Insurance Amount. JOHN R. SMITH agrees to pay for the benefit of
BARBARA ANN SMITH the sum of $221.95 per month for health and dental insurance
for a period of 12 months as ordered hereinabove, and shall pay said insurance premiums
directly to the current provider of her medical and dental insurance for medical and dental
coverage for BARBARA ANN SMITH. Said sum shall be paid as follows: for the
period beginning on February 1, 1996, with a like payment being due and payable on the
1st of each month thereafter and continuing through and including January 1, 1997.
JOHN R. SMITH shall pay the monthly sum of $221.95 to the health insurance agency
presently providing health and dental insurance coverage for BARBARA ANN SMITH
through JOHN R. SMITH’[s] health insurance plan with the State of Texas.
Mortgage Amount. JOHN R. SMITH agrees to pay, beginning on February 1, 1996,
with a like payment being due and payable on the 1st of each month thereafter and
continuing until and including December 22, 2006, the mortgage balance and any
past-due monthly installment on the residence located at 405 Pine Terrace, Center,
Shelby County, Texas, hereinabove awarded to Counter-Respondent in the
approximate amount of $62,674.34 as and for alimony, directly to the mortgagee,
CITIZEN’S FEDERAL BANK, P.O. Box 5248, Ft. Lauderdale, Florida 33310-
5248, in monthly installments of $674.26 until such time that the sum is paid in full,
the home is sold, or upon the expiration of ten (10) years from January 22, 1996,
whichever occurs first.
Term for Mortgage
The payments will be for a term of ten (10) years and will continue until
January 22, 2006, or until the mortgage is paid in full.

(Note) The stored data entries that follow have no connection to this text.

A KEGG organism pathway
Organism: Erigeron canadensis (horseweed) (Eukaryotes > Plants > Eudicots > Daisy family)

Reaction sequence 1
1. Geranylgeranyl diphosphate => Prephytoene diphosphate. 2 Geranylgeranyl diphosphate <=> Diphosphate + Prephytoene diphosphate (R02065, EC 2.5.1.32). Catalysed by 15-cis-phytoene synthase: 122596107, 122602636, 122610053.
2. Prephytoene diphosphate => 15-cis-Phytoene. Prephytoene diphosphate <=> Diphosphate + 15-cis-Phytoene (R04218, EC 2.5.1.32). Catalysed by 15-cis-phytoene synthase: 122596107, 122602636, 122610053.
3. 15-cis-Phytoene => 15,9'-dicis-Phytofluene. 15-cis-Phytoene + Plastoquinone <=> 15,9'-dicis-Phytofluene + Plastoquinol (R09653, EC 1.3.5.5). Catalysed by 15-cis-phytoene desaturase: 122588872.
4. 15,9'-dicis-Phytofluene => 9,15,9'-tricis-zeta-Carotene. 15,9'-dicis-Phytofluene + Plastoquinone <=> 9,15,9'-tricis-zeta-Carotene + Plastoquinol (R09654, EC 1.3.5.5). Catalysed by 15-cis-phytoene desaturase: 122588872.
5. 9,15,9'-tricis-zeta-Carotene <=> 9,9'-dicis-zeta-Carotene (R09655, EC 5.2.1.12). Catalysed by zeta-carotene isomerase: 122603563.
6. 9,9'-dicis-zeta-Carotene => 7,9,9'-tricis-Neurosporene. 9,9'-dicis-zeta-Carotene + Quinone <=> 7,9,9'-tricis-Neurosporene + Hydroquinone (R09656, EC 1.3.5.6). Catalysed by zeta-carotene desaturase: 122603044.
7. 7,9,9'-tricis-Neurosporene => 7,9,7',9'-tetracis-Lycopene. 7,9,9'-tricis-Neurosporene + Quinone <=> 7,9,7',9'-tetracis-Lycopene + Hydroquinone (R09658, EC 1.3.5.6). Catalysed by zeta-carotene desaturase: 122603044.
8. 7,9,7',9'-tetracis-Lycopene <=> Lycopene (R07512, EC 5.2.1.13). Catalysed by prolycopene isomerase: 122608686.
9. From the product of step 2: 15-cis-Phytoene => all-trans-Phytofluene. Reaction R09692. No gene of this genome is placed on this step.
10. all-trans-Phytofluene => all-trans-zeta-Carotene. all-trans-Phytofluene + Acceptor <=> all-trans-zeta-Carotene + Reduced acceptor (R04787, EC 1.3.5.5). Catalysed by 15-cis-phytoene desaturase: 122588872.
11. all-trans-zeta-Carotene => all-trans-Neurosporene. all-trans-zeta-Carotene + Reduced acceptor + Oxygen <=> all-trans-Neurosporene + 2 H2O + Acceptor (R04798, EC 1.3.5.6). Catalysed by zeta-carotene desaturase: 122603044.
12. all-trans-Neurosporene => Lycopene. all-trans-Neurosporene + Reduced acceptor + Oxygen <=> Lycopene + Acceptor + 2 H2O (R04800, EC 1.3.5.6). Catalysed by zeta-carotene desaturase: 122603044.

Reaction sequence 2
1. 9'-cis-Neoxanthin => Xanthoxin. 9'-cis-Neoxanthin + Oxygen <=> Xanthoxin + C25-Allenic-apo-aldehyde (R06952, EC 1.13.11.51). Catalysed by 9-cis-epoxycarotenoid dioxygenase: 122578151, 122584949, 122584999, 122593174, 122594426, 122595814, 122596373, 122596544, 122599400, 122599932, 122609680.
2. New starting compound: 9-cis-Violaxanthin => Xanthoxin. 9-cis-Violaxanthin + Oxygen <=> Xanthoxin + C25-Epoxy-apo-aldehyde (R06953, EC 1.13.11.51). Catalysed by 9-cis-epoxycarotenoid dioxygenase: 122578151, 122584949, 122584999, 122593174, 122594426, 122595814, 122596373, 122596544, 122599400, 122599932, 122609680.
3. Xanthoxin => Abscisic aldehyde. Xanthoxin + NAD+ <=> Abscisic aldehyde + NADH + H+ (R06954, EC 1.1.1.288). Catalysed by xanthoxin dehydrogenase: 122603241, 122605147.
4. Abscisic aldehyde => Abscisate. Abscisic aldehyde + H2O + Oxygen <=> Abscisate + Hydrogen peroxide (R06957, EC 1.2.3.14). Catalysed by abscisic-aldehyde oxidase: 122585692, 122586809, 122600672.

Reaction sequence 3
1. Lycopene <=> delta-Carotene (R06963, EC 5.5.1.18). Catalysed by lycopene epsilon-cyclase: 122599521.
2. delta-Carotene <=> alpha-Carotene (R06962, EC 5.5.1.19). Catalysed by lycopene beta-cyclase: 122581440.
3. alpha-Carotene => Zeinoxanthin. alpha-Carotene + 2 Reduced ferredoxin + H+ + Oxygen <=> Zeinoxanthin + 2 Oxidized ferredoxin + H2O (R07530, EC 1.14.15.24, 1.14.-.-). Catalysed by beta-carotene 3-hydroxylase: 122587205; beta-ring hydroxylase: 122603146.
4. Zeinoxanthin => Lutein. Zeinoxanthin + [Reduced NADPH---hemoprotein reductase] + Oxygen <=> Lutein + [Oxidized NADPH---hemoprotein reductase] + H2O (R07531, EC 1.14.14.158). Catalysed by carotenoid epsilon hydroxylase: 122581976.

Reaction sequence 4
1. Violaxanthin => Antheraxanthin. Violaxanthin + Ascorbate <=> Antheraxanthin + Dehydroascorbate + H2O (R07178, EC 1.23.5.1). Catalysed by violaxanthin de-epoxidase: 122581672.
2. Antheraxanthin => Zeaxanthin. Antheraxanthin + Ascorbate <=> Zeaxanthin + Dehydroascorbate + H2O (R07179, EC 1.23.5.1). Catalysed by violaxanthin de-epoxidase: 122581672.
3. Zeaxanthin => Antheraxanthin. Zeaxanthin + 2 Reduced ferredoxin + 2 H+ + Oxygen <=> Antheraxanthin + 2 Oxidized ferredoxin + H2O (R06946, EC 1.14.15.21). Catalysed by zeaxanthin epoxidase: 122593863, 122609961.
4. Antheraxanthin => Violaxanthin. Antheraxanthin + 2 Reduced ferredoxin + 2 H+ + Oxygen <=> Violaxanthin + 2 Oxidized ferredoxin + H2O (R06947, EC 1.14.15.21). Catalysed by zeaxanthin epoxidase: 122593863, 122609961.

Reaction sequence 5
1. Lycopene <=> gamma-Carotene (R05341, EC 5.5.1.19). Catalysed by lycopene beta-cyclase: 122581440.
2. gamma-Carotene <=> beta-Carotene (R03824, EC 5.5.1.19). Catalysed by lycopene beta-cyclase: 122581440.
3. beta-Carotene => beta-Cryptoxanthin. beta-Carotene + 2 Reduced ferredoxin + H+ + Oxygen <=> beta-Cryptoxanthin + 2 Oxidized ferredoxin + H2O (R07558, EC 1.14.15.24, 1.14.-.-). Catalysed by beta-carotene 3-hydroxylase: 122587205; beta-ring hydroxylase: 122603146.
4. beta-Cryptoxanthin => Zeaxanthin. beta-Cryptoxanthin + 2 Reduced ferredoxin + H+ + Oxygen <=> Zeaxanthin + 2 Oxidized ferredoxin + H2O (R07559, EC 1.14.15.24, 1.14.-.-). Catalysed by beta-carotene 3-hydroxylase: 122587205; beta-ring hydroxylase: 122603146.

Further reactions
  Canthaxanthin => Phoenicoxanthin. Canthaxanthin + 2 Reduced ferredoxin + H+ + Oxygen <=> Phoenicoxanthin + 2 Oxidized ferredoxin + H2O (R07568, EC 1.14.15.24). Catalysed by beta-carotene 3-hydroxylase: 122587205.
  Phoenicoxanthin => Astaxanthin. Phoenicoxanthin + 2 Reduced ferredoxin + H+ + Oxygen <=> Astaxanthin + 2 Oxidized ferredoxin + H2O (R07572, EC 1.14.15.24). Catalysed by beta-carotene 3-hydroxylase: 122587205.
  Prephytoene diphosphate => 15-cis-Phytoene. Prephytoene diphosphate <=> all-trans-Phytoene + Diphosphate (R07270, EC 2.5.1.32). Catalysed by 15-cis-phytoene synthase: 122596107, 122602636, 122610053.
  15-cis-Phytoene => all-trans-Phytofluene. all-trans-Phytoene + Acceptor <=> all-trans-Phytofluene + Reduced acceptor (R04786, EC 1.3.5.5). Catalysed by 15-cis-phytoene desaturase: 122588872.
  all-trans-Neurosporene <=> beta-Zeacarotene (R04801, EC 5.5.1.19). Catalysed by lycopene beta-cyclase: 122581440.
  beta-Zeacarotene <=> 7,8-Dihydro-beta-carotene (R07856, EC 5.5.1.19). Catalysed by lycopene beta-cyclase: 122581440.
  Abscisate => 8'-Hydroxyabscisate. Abscisate + [Reduced NADPH---hemoprotein reductase] + Oxygen <=> 8'-Hydroxyabscisate + [Oxidized NADPH---hemoprotein reductase] + H2O (R07202, EC 1.14.14.137). Catalysed by (+)-abscisic acid 8'-hydroxylase: 122578162, 122579841, 122592593, 122599888, 122606492.
  delta-Carotene <=> epsilon-Carotene (R07840, EC 5.5.1.18). Catalysed by lycopene epsilon-cyclase: 122599521.
  alpha-Carotene => alpha-Cryptoxanthin. alpha-Carotene + [Reduced NADPH---hemoprotein reductase] + Oxygen <=> alpha-Cryptoxanthin + [Oxidized NADPH---hemoprotein reductase] + H2O (R07850, EC 1.14.14.158). Catalysed by carotenoid epsilon hydroxylase: 122581976.
  alpha-Cryptoxanthin => Lutein. alpha-Cryptoxanthin + 2 Reduced ferredoxin + H+ + Oxygen <=> Lutein + 2 Oxidized ferredoxin + H2O (R07851, EC 1.14.15.24). Catalysed by beta-carotene 3-hydroxylase: 122587205.
  beta-Carotene <=> 9-cis-beta-Carotene (R10282, EC 5.2.1.14). Catalysed by beta-carotene isomerase: 122592089, 122593662, 122609574, 122609577.
  9-cis-beta-Carotene => 9-cis-10'-Apo-beta-carotenal. 9-cis-beta-Carotene + Oxygen <=> 9-cis-10'-Apo-beta-carotenal + beta-Ionone (R10557, EC 1.13.11.68). Catalysed by 9-cis-beta-carotene 9',10'-cleaving dioxygenase: 122602226.
  9-cis-10'-Apo-beta-carotenal => Carlactone. 9-cis-10'-Apo-beta-carotenal + 2 Oxygen <=> Carlactone + (2E,4E,6E)-7-Hydroxy-4-methylhepta-2,4,6-trienal (R10558, EC 1.13.11.69). Catalysed by carlactone synthase / all-trans-10'-apo-beta-carotenal 13,14-cleaving dioxygenase: 122583226, 122583924, 122586050.
  Carlactone <=> (11R)-Carlactonoic acid (R13560). Catalysed by carlactone C-19 oxidase: 122580043, 122585772, 122593897, 122606250.
  (11R)-Carlactonoic acid => (11R)-Methyl carlactonoate. (11R)-Carlactonoic acid + S-Adenosyl-L-methionine <=> (11R)-Methyl carlactonoate + S-Adenosyl-L-homocysteine (R13561, EC 2.1.1.-). Catalysed by carlactonoate methyltransferase: 122580233.
  (11R)-Methyl carlactonoate => (11R)-Hydroxymethyl carlactonoate. (11R)-Methyl carlactonoate + 2-Oxoglutarate + Oxygen <=> (11R)-Hydroxymethyl carlactonoate + Succinate + CO2 (R13562, EC 1.14.11.-). Catalysed by methylcarlactonoate oxidoreductase: 122585907.
  Echinenone => 3'-Hydroxyechinenone. Echinenone + 2 Reduced ferredoxin + H+ + Oxygen <=> 3'-Hydroxyechinenone + 2 Oxidized ferredoxin + H2O (R07561, EC 1.14.15.24). Catalysed by beta-carotene 3-hydroxylase: 122587205.
  3'-Hydroxyechinenone => Adonixanthin. 3'-Hydroxyechinenone + 2 Reduced ferredoxin + H+ + Oxygen <=> Adonixanthin + 2 Oxidized ferredoxin + H2O (R07569, EC 1.14.15.24). Catalysed by beta-carotene 3-hydroxylase: 122587205.
  Echinenone => 3-Hydroxyechinenone. Echinenone + 2 Reduced ferredoxin + H+ + Oxygen <=> 3-Hydroxyechinenone + 2 Oxidized ferredoxin + H2O (R07562, EC 1.14.15.24). Catalysed by beta-carotene 3-hydroxylase: 122587205.
  3-Hydroxyechinenone => Adonixanthin. 3-Hydroxyechinenone + 2 Reduced ferredoxin + H+ + Oxygen <=> Adonixanthin + 2 Oxidized ferredoxin + H2O (R07570, EC 1.14.15.24). Catalysed by beta-carotene 3-hydroxylase: 122587205.
  Violaxanthin <=> Capsorubin (R07320, EC 5.3.99.8). Catalysed by capsanthin/capsorubin synthase: 122585312.
  Antheraxanthin <=> Capsanthin (R07321, EC 5.3.99.8). Catalysed by capsanthin/capsorubin synthase: 122585312.

Name of this pathway: Carotenoid biosynthesis - Erigeron canadensis (horseweed)
KEGG pathway ecad00906
Class: Metabolism > Metabolism of terpenoids and polyketides

Modules complete in this genome
  Abscisic acid biosynthesis, plants, 9'-cis-neoxanthin/9-cis-violaxanthin => abscisic acid (M00372)
  Lycopene biosynthesis, geranylgeranyl-PP => lycopene (M00097)
  Lutein biosynthesis, plants, lycopene => lutein (M01040)
  Xanthophyll cycle (M01046)
  Zeaxanthin biosynthesis, lycopene => beta-carotene => zeaxanthin (M01045)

In the event BARBARA A. SMITH elects to sell the residence prior to
expiration of the full ten-year term, JOHN R. SMITH is obligated to pay the remaining
balance in monthly installments of $674.26 to BARBARA ANN SMITH under the terms
of the mortgage during said 10-year alimony obligation, and shall pay any balance then
remaining on the mortgage, which payoff amount is $62,674.34 as of January 15, 1996,
after expiration of said 10-year term directly to BARBARA ANN SMITH within 30 days
from the date of the last alimony payment within the ten-year period.
John made payments according to the alimony agreement until November 30,
2000. On that date, Barbara sold the house located at 405 Pine Terrace, Center, Shelby
County, Texas. The balance of the loan owing to Citizen’s Federal Bank was paid in
full. On July 12, 2001, Barbara filed a motion for enforcement of the judgment alleging,
in part, that John failed to pay her the monthly payment of $674.26 according to the
parties’ agreement and divorce decree after payment and discharge of the promissory
note. On March 11, 2003, the trial court signed a judgment that, in part, ordered a
severance of Barbara’s claims. John appealed this judgment. On October 29, 2004, we
reversed the trial court’s judgment and remanded the case to the trial court for further
proceedings. See Smith v. Sanderson, No. 12-03-00137-CV, 2004 WL 2422257, at *3
(Tex. App.–Tyler Oct. 29, 2004, no pet.) (mem. op.).
On November 15, 2005, Barbara filed a motion for enforcement of the judgment,
alleging that John failed to pay her the balance of the contractual alimony obligation.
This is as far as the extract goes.